Shia LaBeouf fez da sua crise existencial um exercício artístico. De plagiador à performer - com uma exibição para se desculpar por ter copiado a HQ de Dan Clowes no curta HowardCantour e uma maratona ininterrupta dos próprios filmes com suas reações transmitidas por streaming - o ex-ator mirim usou a plataforma criada em torno do seu nome para ironizar a indústria hollywoodiana e a si mesmo (nem que seja virando meme). Honey Boy, sua estreia como roteirista em um longa-metragem é mais uma dessas empreitadas. Não só o filme é baseado na sua própria vida, como LaBeouf interpreta o próprio pai.

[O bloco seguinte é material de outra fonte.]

A KEGG organism pathway
Organism: Vicia villosa (hairy vetch) (Eukaryotes > Plants > Eudicots > Pea family)

[Interactions and regulation (reference wiring, genes placed by orthology)]
131609450 [RAPTOR] binds 131652626 [MTOR].
131652626 [MTOR] binds 131644859 [MLST8].
The complex of 131609450 [RAPTOR] + 131652626 [MTOR] + 131644859 [MLST8] inhibits the complex of 131601387 [ULK2] + 131661142 [ATG13] + 131627750 [ATG11] + 131607924 [ATG101]/131639713 [ATG101] by phosphorylation.
The complex of 131609450 [RAPTOR] + 131652626 [MTOR] + 131644859 [MLST8] activates 131661289 [IGBP1].
131661289 [IGBP1] activates 131603408 [PPP2C] group (131603408 [PPP2C], 131610876 [PPP2C], 131625541 [PPP2C], 131649728 [PPP2C], 131651571 [PPP2C]).
131603408 [PPP2C] group inhibits the complex of 131601387 [ULK2] + 131661142 [ATG13] + 131627750 [ATG11] + 131607924 [ATG101]/131639713 [ATG101] by dephosphorylation.
131601387 [ULK2] activates 131661142 [ATG13].
131661142 [ATG13] binds 131607924 [ATG101]/131639713 [ATG101] and 131627750 [ATG11].
131627750 [ATG11] binds 131607924 [ATG101]/131639713 [ATG101].
131650741 [PIK3C3] activates 1-Phosphatidyl-D-myo-inositol by phosphorylation.
131616170 [ATG10L] activates 131616422 [ATG12]/131627693 [ATG12].
131620906 [ATG5] binds 131616422 [ATG12]/131627693 [ATG12].
131632939 [ATG16L1] binds the complex of 131616422 [ATG12]/131627693 [ATG12] + 131620906 [ATG5].
The complex of 131632939 [ATG16L1] + 131616422 [ATG12]/131627693 [ATG12] + 131620906 [ATG5] indirectly activates 131595441 [GABARAP] group (131595441 [GABARAP], 131624744 [GABARAP], 131629069 [GABARAP], 131630528 [GABARAP], 131637786 [GABARAP], 131637908 [GABARAP], 131640369 [GABARAP], 131643970 [GABARAP]).
The complex of 131632939 [ATG16L1] + 131616422 [ATG12]/131627693 [ATG12] + 131620906 [ATG5] activates 131616838 [ATG3]/131616839 [ATG3]/131618597 [ATG3].
131616838 [ATG3]/131616839 [ATG3]/131618597 [ATG3] activates 131595441 [GABARAP] group.
131609749 [ATG4]/131637889 [ATG4] activates 131595441 [GABARAP] group.
131609749 [ATG4]/131637889 [ATG4] inhibits the complex of 131595441 [GABARAP] group + Phosphatidylethanolamine.
131601645 [ATG7]/131639313 [ATG7] activates 131616422 [ATG12]/131627693 [ATG12] and 131595441 [GABARAP] group.

[Genes]
131650741: phosphatidylinositol 3-kinase [K00914; EC 2.7.1.137]
131603408: serine/threonine-protein phosphatase PP2A catalytic subunit [K04382; EC 3.1.3.16]
131610876: serine/threonine-protein phosphatase PP2A catalytic subunit [K04382; EC 3.1.3.16]
131625541: serine/threonine-protein phosphatase PP2A catalytic subunit-like [K04382; EC 3.1.3.16]
131649728: serine/threonine-protein phosphatase PP2A catalytic subunit-like [K04382; EC 3.1.3.16]
131651571: serine/threonine-protein phosphatase PP2A catalytic subunit [K04382; EC 3.1.3.16]
131652626: serine/threonine-protein kinase mTOR [K07203; EC 2.7.11.1]
131609450: regulatory associated protein of mTOR [K07204]
131644859: target of rapamycin complex subunit LST8-1 [K08266]
131601387: serine/threonine-protein kinase ULK2 [K08269; EC 2.7.11.1]
131627750: autophagy-related protein 11 [K08330]
131661142: autophagy-related protein 13b-like [K08331]
131594279: phosphoinositide-3-kinase, regulatory subunit 4 [K08333; EC 2.7.11.1]
131616422: ubiquitin-like protein ATG12 [K08336]
131627693: ubiquitin-like protein ATG12 [K08336]
131601645: ubiquitin-like modifier-activating enzyme atg7 [K08337]
131639313: ubiquitin-like modifier-activating enzyme atg7 [K08337]
131620906: autophagy-related protein 5 [K08339]
131595441: autophagy-related protein 8C-like [K08341]
131624744: autophagy-related protein 8C-like [K08341]
131629069: autophagy-related protein 8C-like [K08341]
131630528: autophagy-related protein 8i [K08341]
131637786: autophagy-related protein 8f [K08341]
131637908: autophagy-related protein 8f [K08341]
131640369: autophagy-related protein 8i-like [K08341]
131643970: autophagy-related protein 8i-like [K08341]
131609749: cysteine protease ATG4 isoform X1 [K08342; EC 3.4.22.-]
131637889: cysteine protease ATG4 isoform X1 [K08342; EC 3.4.22.-]
131616838: autophagy-related protein 3 [K08343]
131616839: autophagy-related protein 3 [K08343]
131618597: autophagy-related protein 3-like [K08343]
131661289: immunoglobulin-binding protein 1 [K17606]
131616170: ubiquitin-like-conjugating enzyme ATG10 isoform X1 [K17888]
131632939: autophagy-related protein 16-like [K17890]
131602600: autophagy-related protein 2 [K17906]
131600471: autophagy-related protein 18 [K17908]
131607924: autophagy-related protein 101-like [K19730]
131639713: autophagy-related protein 101-like [K19730]

Name of this pathway: Autophagy - other - Vicia villosa (hairy vetch)
KEGG pathway vvo04136
Class: Cellular Processes > Transport and catabolism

Acontece que o que antes parecia piada vai se concretizando como uma verdadeira e coerente obra artística. O filme dirigido por Alma Har’el (conhecida por seu trabalho em videoclipes e no documentário Bombay Beach) é um legítimo esforço cinematográfico, elaborado com sensibilidade, atuado com precisão e amarrado por uma construção estética bem resolvida. O fato de narrar parte das desventuras de LaBeouf é certamente um atrativo, mas não é a única fonte de sustentação.

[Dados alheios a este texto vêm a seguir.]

Organism: Cucumis sativus L.
Source: MapMan bin assignment (PLAZA 5.0)

Genes assigned to this bin (1):
- CsaV3_3G013270

MapMan bin: RNA processing > organelle machinery > RNA modification > C-to-U RNA editing > PPR-type RNA editing factor activities > RNA editing factor (MEF11)
Identifier: 16.11.3.3.4.9
Parent terms: is a RNA processing > organelle machinery > RNA modification > C-to-U RNA editing > PPR-type RNA editing factor activities
## Reaction sequence 1
1. Acetyl-[acyl-carrier protein] + Malonyl-[acyl-carrier protein] => Acetoacetyl-[acp]. Acetyl-[acyl-carrier protein] + Malonyl-[acyl-carrier protein] <=> Acetoacetyl-[acp] + CO2 + Acyl-carrier protein (R04355, EC 2.3.1.179, 2.3.1.41). Catalysed by 3-oxoacyl-[acyl-carrier-protein] synthase I: fabB (ABWH92_01585); 3-oxoacyl-[acyl-carrier-protein] synthase II: fabF (ABWH92_01900), fabF (ABWH92_15900).
2. Acetoacetyl-[acp] <=> (3R)-3-Hydroxybutanoyl-[acyl-carrier protein]. (3R)-3-Hydroxybutanoyl-[acyl-carrier protein] + NADP+ <=> Acetoacetyl-[acp] + NADPH + H+ (R04533, EC 1.1.1.100). Catalysed by 3-oxoacyl-[acyl-carrier protein] reductase: ABWH92_11340, ABWH92_12880, fabG (ABWH92_15910), ABWH92_17025, ABWH92_17830, ABWH92_17895, ABWH92_18525.
3. (3R)-3-Hydroxybutanoyl-[acyl-carrier protein] <=> But-2-enoyl-[acyl-carrier protein]. (3R)-3-Hydroxybutanoyl-[acyl-carrier protein] <=> But-2-enoyl-[acyl-carrier protein] + H2O (R04428, EC 4.2.1.59). Catalysed by 3-hydroxyacyl-[acyl-carrier protein] dehydratase / trans-2-decenoyl-[acyl-carrier protein] isomerase: fabA (ABWH92_01590); 3-hydroxyacyl-[acyl-carrier-protein] dehydratase: fabZ (ABWH92_14200).
4. But-2-enoyl-[acyl-carrier protein] <=> Butyryl-[acp]. Butyryl-[acp] + NAD+ <=> But-2-enoyl-[acyl-carrier protein] + NADH + H+ (R04429, EC 1.3.1.9). Catalysed by enoyl-[acyl-carrier protein] reductase I: fabI (ABWH92_00310), fabI (ABWH92_01580). Alternatively: Butyryl-[acp] + NADP+ <=> But-2-enoyl-[acyl-carrier protein] + NADPH + H+ (R04430, EC 1.3.1.10). Catalysed by enoyl-[acyl-carrier protein] reductase I: fabI.
5. Butyryl-[acp] + Malonyl-[acyl-carrier protein] => 3-Oxohexanoyl-[acp]. Butyryl-[acp] + Malonyl-[acyl-carrier protein] <=> 3-Oxohexanoyl-[acp] + CO2 + Acyl-carrier protein (R04952, EC 2.3.1.179, 2.3.1.41). Catalysed by 3-oxoacyl-[acyl-carrier-protein] synthase I: fabB; 3-oxoacyl-[acyl-carrier-protein] synthase II: fabF.
6. 3-Oxohexanoyl-[acp] <=> (3R)-3-Hydroxyhexanoyl-[acyl-carrier protein]. (3R)-3-Hydroxyhexanoyl-[acyl-carrier protein] + NADP+ <=> 3-Oxohexanoyl-[acp] + NADPH + H+ (R04953, EC 1.1.1.100). Catalysed by 3-oxoacyl-[acyl-carrier protein] reductase: ABWH92_11340, ABWH92_12880, fabG, ABWH92_17025, ABWH92_17830, ABWH92_17895, ABWH92_18525.
7. (3R)-3-Hydroxyhexanoyl-[acyl-carrier protein] <=> trans-Hex-2-enoyl-[acp]. (3R)-3-Hydroxyhexanoyl-[acyl-carrier protein] <=> trans-Hex-2-enoyl-[acp] + H2O (R04954, EC 4.2.1.59). Catalysed by 3-hydroxyacyl-[acyl-carrier protein] dehydratase / trans-2-decenoyl-[acyl-carrier protein] isomerase: fabA; 3-hydroxyacyl-[acyl-carrier-protein] dehydratase: fabZ.
8. trans-Hex-2-enoyl-[acp] <=> Hexanoyl-[acp]. Hexanoyl-[acp] + NAD+ <=> trans-Hex-2-enoyl-[acp] + NADH + H+ (R04955, EC 1.3.1.9). Catalysed by enoyl-[acyl-carrier protein] reductase I: fabI. Alternatively: Hexanoyl-[acp] + NADP+ <=> trans-Hex-2-enoyl-[acp] + NADPH + H+ (R04956, EC 1.3.1.10). Catalysed by enoyl-[acyl-carrier protein] reductase I: fabI.
9. Hexanoyl-[acp] + Malonyl-[acyl-carrier protein] => 3-Oxooctanoyl-[acp]. Hexanoyl-[acp] + Malonyl-[acyl-carrier protein] <=> 3-Oxooctanoyl-[acp] + CO2 + Acyl-carrier protein (R04957, EC 2.3.1.179, 2.3.1.41). Catalysed by 3-oxoacyl-[acyl-carrier-protein] synthase I: fabB; 3-oxoacyl-[acyl-carrier-protein] synthase II: fabF.
10. 3-Oxooctanoyl-[acp] <=> (3R)-3-Hydroxyoctanoyl-[acyl-carrier protein]. (3R)-3-Hydroxyoctanoyl-[acyl-carrier protein] + NADP+ <=> 3-Oxooctanoyl-[acp] + NADPH + H+ (R04536, EC 1.1.1.100). Catalysed by 3-oxoacyl-[acyl-carrier protein] reductase: ABWH92_11340, ABWH92_12880, fabG, ABWH92_17025, ABWH92_17830, ABWH92_17895, ABWH92_18525.
11. (3R)-3-Hydroxyoctanoyl-[acyl-carrier protein] <=> trans-Oct-2-enoyl-[acp]. (3R)-3-Hydroxyoctanoyl-[acyl-carrier protein] <=> trans-Oct-2-enoyl-[acp] + H2O (R04537, EC 4.2.1.59). Catalysed by 3-hydroxyacyl-[acyl-carrier protein] dehydratase / trans-2-decenoyl-[acyl-carrier protein] isomerase: fabA; 3-hydroxyacyl-[acyl-carrier-protein] dehydratase: fabZ.
12. trans-Oct-2-enoyl-[acp] <=> Octanoyl-[acp]. Octanoyl-[acp] + NAD+ <=> trans-Oct-2-enoyl-[acp] + NADH + H+ (R04958, EC 1.3.1.9). Catalysed by enoyl-[acyl-carrier protein] reductase I: fabI. Alternatively: Octanoyl-[acp] + NADP+ <=> trans-Oct-2-enoyl-[acp] + NADPH + H+ (R04959, EC 1.3.1.10). Catalysed by enoyl-[acyl-carrier protein] reductase I: fabI.
13. Octanoyl-[acp] + Malonyl-[acyl-carrier protein] => 3-Oxodecanoyl-[acp]. Octanoyl-[acp] + Malonyl-[acyl-carrier protein] <=> 3-Oxodecanoyl-[acp] + CO2 + Acyl-carrier protein (R04960, EC 2.3.1.179, 2.3.1.41). Catalysed by 3-oxoacyl-[acyl-carrier-protein] synthase I: fabB; 3-oxoacyl-[acyl-carrier-protein] synthase II: fabF.
14. 3-Oxodecanoyl-[acp] <=> (3R)-3-Hydroxydecanoyl-[acyl-carrier protein]. (3R)-3-Hydroxydecanoyl-[acyl-carrier protein] + NADP+ <=> 3-Oxodecanoyl-[acp] + NADPH (R04534, EC 1.1.1.100). Catalysed by 3-oxoacyl-[acyl-carrier protein] reductase: ABWH92_11340, ABWH92_12880, fabG, ABWH92_17025, ABWH92_17830, ABWH92_17895, ABWH92_18525.
15. (3R)-3-Hydroxydecanoyl-[acyl-carrier protein] <=> trans-Dec-2-enoyl-[acp]. (3R)-3-Hydroxydecanoyl-[acyl-carrier protein] <=> trans-Dec-2-enoyl-[acp] + H2O (R04535, EC 4.2.1.59). Catalysed by 3-hydroxyacyl-[acyl-carrier protein] dehydratase / trans-2-decenoyl-[acyl-carrier protein] isomerase: fabA; 3-hydroxyacyl-[acyl-carrier-protein] dehydratase: fabZ.
16. trans-Dec-2-enoyl-[acp] <=> Decanoyl-[acp]. Decanoyl-[acp] + NAD+ <=> trans-Dec-2-enoyl-[acp] + NADH + H+ (R04961, EC 1.3.1.9). Catalysed by enoyl-[acyl-carrier protein] reductase I: fabI. Alternatively: Decanoyl-[acp] + NADP+ <=> trans-Dec-2-enoyl-[acp] + NADPH + H+ (R04962, EC 1.3.1.10). Catalysed by enoyl-[acyl-carrier protein] reductase I: fabI.
17. Decanoyl-[acp] + Malonyl-[acyl-carrier protein] => 3-Oxododecanoyl-[acp]. Decanoyl-[acp] + Malonyl-[acyl-carrier protein] <=> 3-Oxododecanoyl-[acp] + CO2 + Acyl-carrier protein (R04963, EC 2.3.1.179, 2.3.1.41). Catalysed by 3-oxoacyl-[acyl-carrier-protein] synthase I: fabB; 3-oxoacyl-[acyl-carrier-protein] synthase II: fabF.
18. 3-Oxododecanoyl-[acp] <=> (3R)-3-Hydroxydodecanoyl-[acyl-carrier protein]. (3R)-3-Hydroxydodecanoyl-[acyl-carrier protein] + NADP+ <=> 3-Oxododecanoyl-[acp] + NADPH + H+ (R04964, EC 1.1.1.100). Catalysed by 3-oxoacyl-[acyl-carrier protein] reductase: ABWH92_11340, ABWH92_12880, fabG, ABWH92_17025, ABWH92_17830, ABWH92_17895, ABWH92_18525.
19. (3R)-3-Hydroxydodecanoyl-[acyl-carrier protein] <=> trans-Dodec-2-enoyl-[acp]. (3R)-3-Hydroxydodecanoyl-[acyl-carrier protein] <=> trans-Dodec-2-enoyl-[acp] + H2O (R04965, EC 4.2.1.59). Catalysed by 3-hydroxyacyl-[acyl-carrier protein] dehydratase / trans-2-decenoyl-[acyl-carrier protein] isomerase: fabA; 3-hydroxyacyl-[acyl-carrier-protein] dehydratase: fabZ.
20. trans-Dodec-2-enoyl-[acp] <=> Dodecanoyl-[acyl-carrier protein]. Dodecanoyl-[acyl-carrier protein] + NAD+ <=> trans-Dodec-2-enoyl-[acp] + NADH + H+ (R04724, EC 1.3.1.9). Catalysed by enoyl-[acyl-carrier protein] reductase I: fabI. Alternatively: Dodecanoyl-[acyl-carrier protein] + NADP+ <=> trans-Dodec-2-enoyl-[acp] + NADPH + H+ (R04725, EC 1.3.1.10). Catalysed by enoyl-[acyl-carrier protein] reductase I: fabI.
21. Dodecanoyl-[acyl-carrier protein] + Malonyl-[acyl-carrier protein] => 3-Oxotetradecanoyl-[acp]. Dodecanoyl-[acyl-carrier protein] + Malonyl-[acyl-carrier protein] <=> 3-Oxotetradecanoyl-[acp] + CO2 + Acyl-carrier protein (R04726, EC 2.3.1.179, 2.3.1.41). Catalysed by 3-oxoacyl-[acyl-carrier-protein] synthase I: fabB; 3-oxoacyl-[acyl-carrier-protein] synthase II: fabF.
22. 3-Oxotetradecanoyl-[acp] <=> (3R)-3-Hydroxytetradecanoyl-[acyl-carrier protein]. (3R)-3-Hydroxytetradecanoyl-[acyl-carrier protein] + NADP+ <=> 3-Oxotetradecanoyl-[acp] + NADPH + H+ (R04566, EC 1.1.1.100). Catalysed by 3-oxoacyl-[acyl-carrier protein] reductase: ABWH92_11340, ABWH92_12880, fabG, ABWH92_17025, ABWH92_17830, ABWH92_17895, ABWH92_18525.
23. (3R)-3-Hydroxytetradecanoyl-[acyl-carrier protein] <=> trans-Tetradec-2-enoyl-[acp]. (3R)-3-Hydroxytetradecanoyl-[acyl-carrier protein] <=> trans-Tetradec-2-enoyl-[acp] + H2O (R04568, EC 4.2.1.59). Catalysed by 3-hydroxyacyl-[acyl-carrier protein] dehydratase / trans-2-decenoyl-[acyl-carrier protein] isomerase: fabA; 3-hydroxyacyl-[acyl-carrier-protein] dehydratase: fabZ.
24. trans-Tetradec-2-enoyl-[acp] <=> Tetradecanoyl-[acp]. Tetradecanoyl-[acp] + NAD+ <=> trans-Tetradec-2-enoyl-[acp] + NADH + H+ (R04966, EC 1.3.1.9). Catalysed by enoyl-[acyl-carrier protein] reductase I: fabI. Alternatively: Tetradecanoyl-[acp] + NADP+ <=> trans-Tetradec-2-enoyl-[acp] + NADPH + H+ (R04967, EC 1.3.1.10). Catalysed by enoyl-[acyl-carrier protein] reductase I: fabI.
25. Tetradecanoyl-[acp] + Malonyl-[acyl-carrier protein] => 3-Oxohexadecanoyl-[acp]. Tetradecanoyl-[acp] + Malonyl-[acyl-carrier protein] <=> 3-Oxohexadecanoyl-[acp] + CO2 + Acyl-carrier protein (R04968, EC 2.3.1.179, 2.3.1.41). Catalysed by 3-oxoacyl-[acyl-carrier-protein] synthase I: fabB; 3-oxoacyl-[acyl-carrier-protein] synthase II: fabF.
26. 3-Oxohexadecanoyl-[acp] <=> (3R)-3-Hydroxypalmitoyl-[acyl-carrier protein]. (3R)-3-Hydroxypalmitoyl-[acyl-carrier protein] + NADP+ <=> 3-Oxohexadecanoyl-[acp] + NADPH + H+ (R04543, EC 1.1.1.100). Catalysed by 3-oxoacyl-[acyl-carrier protein] reductase: ABWH92_11340, ABWH92_12880, fabG, ABWH92_17025, ABWH92_17830, ABWH92_17895, ABWH92_18525.
27. (3R)-3-Hydroxypalmitoyl-[acyl-carrier protein] <=> trans-Hexadec-2-enoyl-[acp]. (3R)-3-Hydroxypalmitoyl-[acyl-carrier protein] <=> trans-Hexadec-2-enoyl-[acp] + H2O (R04544, EC 4.2.1.59). Catalysed by 3-hydroxyacyl-[acyl-carrier protein] dehydratase / trans-2-decenoyl-[acyl-carrier protein] isomerase: fabA; 3-hydroxyacyl-[acyl-carrier-protein] dehydratase: fabZ.
28. trans-Hexadec-2-enoyl-[acp] <=> Hexadecanoyl-[acp]. Hexadecanoyl-[acp] + NAD+ <=> trans-Hexadec-2-enoyl-[acp] + NADH + H+ (R04969, EC 1.3.1.9). Catalysed by enoyl-[acyl-carrier protein] reductase I: fabI. Alternatively: Hexadecanoyl-[acp] + NADP+ <=> trans-Hexadec-2-enoyl-[acp] + NADPH + H+ (R04970, EC 1.3.1.10). Catalysed by enoyl-[acyl-carrier protein] reductase I: fabI.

Lucas Hedges interpreta Otis, a versão cinematográfica de LaBeouf, durante a crise que o levou à prisão e ao consequente tratamento contra o vício. É quando a terapeuta (Laura San Giacomo) sugere que ele sofre de transtorno pós-traumático e precisa encontrar a fonte da sua raiva. Entra Noah Jupe como o jovem Otis, na época em que LaBeouf integrava o elenco da série Even Stevens, e seu relacionamento abusivo com o pai, um ex-palhaço de rodeio com histórico de vício em drogas e abuso sexual.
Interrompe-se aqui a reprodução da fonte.